TSMC explains what we could see from Apple's A14 Bionic chipset this year

This year, there is some excitement about the A14 Bionic chip that will power the 2020 5G iPhone 12 line. TSMC has built the chips using its 5nm process node compared to the 7nm node used to make recent Apple chips. The smaller the node number, the larger the number of transistors that fit inside a chip and that makes the component more powerful and energy-efficient. For example, the A14 Bionic will have 15 billion chips inside compared to the 8.5 billion that are employed by the A13 Bionic SoC; that works out to a 76% increase. Apple can also improve battery life on the new phones by optimizing iOS.

 

Today, TSMC held its annual Technology Symposium and AnandTech published a chart that reveals some of the improvements we might see with the A14 Bionic this year. Compared to the current A13 Bionic, the new chip will offer as much as a 30% improvement in energy efficiency or run up to 15% faster. Apple could be counting on the A14 Bionic's big improvement in energy use to make up for the downsizing in battery capacities expected to take place with this year's models. While it is unclear whether Apple will offer a faster refresh rate for the displays on the new phones, just adding support for 5G connectivity alone could tax the batteries on the 2020 units.

TSMC also noted that its next 5nm node, which it calls N5P, will undergo volume manufacturing sometime next year. Compared to the 5nm process being used this year, N5P is expected to deliver up as much as a 10% hike in energy-efficiency or a 5% improvement in performance.

The foundry also indicated that it could start volume manufacturing of 3nm chips during the second half of 2022. Compared to the 5nm chips that TSMC is pushing out this year, power savings of as much as 30% or performance hikes of up to 15% might be experienced.

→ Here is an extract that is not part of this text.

Column: pone.0025684.s003.xls-Non-targeted_down_1312-Gene_Symbol_inferred
Genes (882): DPP4 RCN2 BIN1 CTSK GLOD5 CASP2 METTL3 THYN1 CYFIP2 DHX34 OR4K2 RASGRP1 OTUD7B SH3KBP1 RAB4A WIPF2 ABTB1 FGF7 GPATCH11 PRDX2 STMN1 COX6C ABHD11 RBFA CD5 MTIF2 TMCO6 AGO4 RNPEP STMN3 APMAP KIF18A SCARA3 WDR54 DDX54 CD1E DCAF8 DBN1 BMPR1B RHOF NCALD TNFRSF25 H2AC12 GOLGA2 PRKAR2A OPN1SW BTF3 HSPA8 SLC12A6 COL8A1 IPO5 TUSC2 HIPK2 THAP4 EPHX1 BTG2 NPM1 GBA2 FYN SKAP1 COMT POLR2I CAPN2 HMG20B NF1 TESK1 RIDA DNAJC7 ASB2 POLR2C FCMR SLC25A39 S100A11 PITPNM2 RFTN1 ARHGAP1 BPNT2 TXK ADAMTS10 SNX1 FBXL15 ETV2 DIDO1 NOP53 FBL IL4R TNIK PPFIBP2 COPS9 NONO MRPL45 HMCES ELOB GSTT2 TTC7A IL6R PYCR2 BICRAL UBTF PHF19 RARG TK2 LOXL1 EIF4B GSTA4 STX10 PTPN7 ABI2 GALT ARHGEF7 SMPD2 FBXO9 FLI1 GPS2 RPL13A TES KCNMB4 CCNDBP1 MLLT3 ZBTB14 SLC25A26 ENO3 FRMPD4 FGF4 FCGRT TXNDC5 RFLNB PCSK2 TMEM38A PRPSAP1 RPS6KA2 RSL24D1 RAB40C CCDC88C RCAN3 SAAL1 SLC43A1 H1-2 PRKRA TRIM8 RPSA DAZAP2 AMN CKAP5 RASL11B CLSTN1 FAM167A KCNN4 IMPA2 DMPK PCYOX1 EIF3H BDH1 TIAM1 TEX261 H2AX PICK1 RGCC IL12RB2 LEF1 ABHD4 HYAL3 NBR1 SEZ6L BIVM NMT2 FMNL3 RTN1 NFIB NAA35 PHB2 ARL3 BMP10 CDC37 RPL15 RBL2 ERCC3 TSPOAP1 PNMA1 CAPZB EFNA5 RRAS2 NFATC3 TSEN54 BBS1 COX4I1 B3GNT6 CALM3 CASP9 TTC3 SUSD1 FBXO17 RAB11FIP4 KIF18B YPEL2 DAD1 MPPE1 MIB2 CCNI MAPK3 CYTH4 COQ8A PAIP2 PIK3R2 SLC39A13 RARS2 ULK3 SEC63 NPM3 YY1 MBD1 NRBP1 GSTM4 MECOM IKZF4 SAT2 C6orf89 SCML4 ULK2 ZNF154 ADD1 PLK2 ANTXR1 SLC6A19 SDR39U1 GNPTG ORMDL1 UBXN11 SYN2 ADAMTS6 GGH TMEM59 RPL5 RASGRP2 BCL7C APPL2 MAN1C1 SPPL2B FOXN3 KIAA0040 INF2 SAP30BP BCAT2 WDFY2 TTYH3 RELL1 PYROXD2 YWHAB RASGEF1A NASP TSPAN32 COX5A STC1 GTF2E2 DVL3 TBR1 ARF1 FDPS GPI BFSP1 CPB1 CMTM7 LDLRAP1 TCF7 PHC1 SIDT2 NSA2 RPL19 CBR4 LTB SPIN3 TULP1 SPOCK2 FAHD2A SSBP2 RPL18A PANX2 CD52 SLC5A2 TAGLN2 YPEL4 BCKDK THOC5 CERS6 STK10 ARL6IP4 ENTR1 STT3A KMT5A FHL1 EIF3D MSRB2 TMEM183A GPX4 PRADC1 HADHA CTSH GLCE MBP ANP32B DKK3 ZBTB44 MAP4K2 BCL2 GRHPR WBP1 ATP11A CCNL2 ITPKB PHF10 TKT CREB3L2 KLF7 CCNG2 FAM50A CTNNBIP1 TPM1 DHRS3 KLF3 ATG9A FGD3 CDR2 PDE1A RASSF3 LZTFL1 TRIOBP FAM219B SLC35E2B LSM4 PDCD4 LGTN RGL2 EVI2B ABCC5 PPP2R5A TSEN34 SERPINB9 POGLUT1 HPCAL1 ESYT1 PRRT2 MPP7 PIP4K2A RPL35 POP4 MGAT4B PRKAR1A MED25 SCNN1B MRPS25 MBL2 LLGL2 IFT20 POLDIP2 RGS14 EPRS1 APBB1IP TBXA2R AKAP17A PSTPIP1 DENND5A HADHB UBXN6 HEYL TLE5 KIF22 FBLN5 DNAJC3 TFCP2 CTSF TLK1 ATF3 TMA7 RPL6 IFFO2 ALDH6A1 TCEA2 SAMD1 TM7SF2 JARID2 NECAP2 CEP112 IRAK2 POLE2 CSPG5 LSM14A SEPTIN6 RASSF2 LNPEP RNASE4 MLST8 TPI1 HS6ST1 DOCK1 HYAL2 GYPC CERK LLGL1 GRK6 VTI1B DNAJC9 FXR2 DNM3 IL16 NAAA ACBD5 NME3 FXR1 RAB8B ATXN7L1 GPSM1 ARHGAP27 LRCH4 SSH1 ASL SLC10A3 CREBL2 IKBKE CACNG6 KLHDC3 RCC1 ZNF512 NKD2 TPP2 GNAS PPP1R13B DYNC2I2 RAB24 COMMD3 AMIGO3 ABCD2 TTL STXBP3 TNFRSF10A EEF2K ALDH4A1 SLC16A5 NLRC3 OPLAH SCARB1 RPL4 FASTK ADARB1 LDHB ARHGAP9 MAPK1 KCNK12 SFRP5 MPPED1 CGB8 VAPB P3H1 NFIC IL36A APP CYP2E1 SPSB3 SGSM3 ZNF706 ERCC1 ERGIC3 SLC25A6 MAPT MYO15B SEPTIN9 TOMM5 TRA EPHA1 PRMT2 TP53I13 GPR160 SLC14A1 VPS13A POLRMT MAP4K4 FHOD1 EIF4E TMEM259 TMEM230 NTRK2 MAPRE2 HDAC1 PICALM NR2F1 CRYBB2 ARL2 PPOX CALU COPZ1 TMEM63A H1-4 HACD2 SMAGP MCAM MYADM SIAH3 POLG2 NLE1 RPL36A MED16 LRTM1 TM7SF3 BRD7 PBX4 PLN FCER2 TPGS2 MMP11 LMBR1 CIRBP HACL2 SELPLG TPCN1 STX2 PGAM2 MXRA7 TWF2 GATB GSTT1 TBL1X NSUN6 ANKRD35 LTBP4 TRIM41 DGKZ PFDN5 ZNF75D TUBB2A EEF2 TAB1 TNFAIP3 NPRL2 UXS1 SGMS1 ZNF212 GGT1 SVOPL GKAP1 ASH1L CPD NME4 ELAVL4 SULT1A3 DYRK1B ANXA1 USH1C MAP3K12 PGAP6 WDR82 KLHDC2 BNIPL JPH1 ORAI2 DKKL1 EIF4EBP2 TMEM25 PELO PCBP4 AGK SLC8B1 AUP1 ZCRB1 PDHA1 MTERF2 PRKAB1 RASSF1 UBE2F SRSF1 ARHGEF2 PRKACB VKORC1L1 CUEDC2 TOPORS XPNPEP3 EIF3G SMDT1 ABHD17C CENPK PLCB2 PRPF6 SCRN1 DCTN2 ZMYND11 TLR7 SGPL1 MXI1 RETSAT XPO7 IKZF1 GLS2 EDF1 SGSH CD6 SYTL1 SIGMAR1 POU3F1 MUS81 CD44 ALDOC TREH MAF1 DHH FBXL6 CFP CCM2 ACTR8 CNIH4 ARHGDIB ALKBH5 STRBP KRT18 SF3B1 DGKE TGFBRAP1 CDK11B SYN1 CBX7 NPPA HEXA RGS10 PLIN4 UBAC1 RALGDS ZBED5 PGD CEP72 PDE7A CDIPT IAH1 YBX1 EGLN1 P4HTM VSIG1 AKTIP ATP2A3 MYO9A IP6K2 NOXA1 AXIN2 SNX30 ISYNA1 GPER1 SREBF2 NDUFA10 KRT10 PRKCSH PFN2 SMPD1 ASB1 AKAP1 STAT1 MOV10L1 EDAR MYCN SUN1 FAM229B HMOX2 ATF6B MSRB3 YPEL1 CYTH2 UBE2D2 CPEB2 HRH3 SLC25A53 APBB1 ACTN1 EEF1G PXK FNBP1 PPM1H TMEM204 GRK2 SLC44A2 EXOC3 ICAM3 POLI FAM184A CAMK4 ITGB2 IMPDH2 COPS6 ESYT2 COPE EHD1 NPB SLC66A3 RPL8 PABPC4 OSTF1 LENG1 PREX1 USP22 SESN3 DNMT1 POLR1E CRB2 YPEL3 CELSR2 SYPL1 POLR3GL MIMS2 PASK MFSD12 CMAS SMYD2 PRKAR1B TULP2 GAL3ST4 RAP2A PDLIM2 SFXN3 AP1M1 RHBDL1 ARL4C SLC25A27 MIF4GD CSNK2A1 RFX2 HINT1 IL11RA CXADR SEMA4B BUB3 CLN3 IVD ZNF48 UBASH3A BID TBC1D10A GRM3 RALB PCSK6 XPA CCDC183 CD59 HACL1 P4HB CLBA1 RCBTB2 NTAN1 TAGAP RPUSD3 CCDC34 VPS25 KLHL24 APLP2 INKA1 NEIL1 CD55 GAMT BMP7 ERBIN MXD4 TMX4 ARHGEF18 MACF1 BCHE LMBR1L GFI1 AAAS RALBP1 TAF1 COMMD7 STK26 MARCKSL1 AP1S2 ATG13 INPPL1 SH3GLB2 CYB5A PKIG DUSP7 DPEP3 ADCK5 RAB37 IL23A FOXA2 POLR2J CHN2 CA11 S100A10 ZNF395 PTBP1 PARVB SYNGR3 ABHD12 CALY SETD3 ANOS1 COLGALT1 EBPL NDRG3 TMEM43 EIF3K ARVCF ERCC5 ROM1 RYR3 PTOV1 PITPNC1 ELK3 PPM1A TCTN1 MEX3C OAZ2 TNKS2 ATP23 DUSP22 PPP1R14B NIT1 RASA3 WDR19 PHF2 LCP2 BST1 HES6 MAML3 HR SORL1 PLD3 PSD4 COL4A3 USP21 PIWIL1 BCL7A H4C16 AHNAK GCLC MTCP1 CDON SAMM50 PIK3R5 RASEF IVNS1ABP DCUN1D4 CDK6 RIPOR2 PTGR1 CERS2 EIF3L AOPEP INO80B PTGER1 LRRC75B WIPI2 SEPTIN8 KLHDC9 ZNF827 LIN7B SMAD2 MSI2 NIT2 YWHAQ PECAM1 ARRB2 ANKH RNF125 RPL22 RPS27A OR10G7 MPST CARHSP1 SMARCE1 TLE3 GLIPR1 REEP5 SLC6A8 YWHAH SPINT2 EGLN2 NFKBIA MFNG PDE6B ACAT1 PRKCB TPCN2 SSR2 HIBADH NOG GNAI2 GGT7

Eventually, though, we will come to the end of the road for Moore's Law. This is the observation made in the 1960s and revised in the 70s by Intel co-founder Gordon Moore. More noted that the transistor density on chips doubles every other year. While this hasn't been perfectly adhered to recently, new and innovative technologies are going to be needed to improve the performance and energy consumption of smartphones in the future.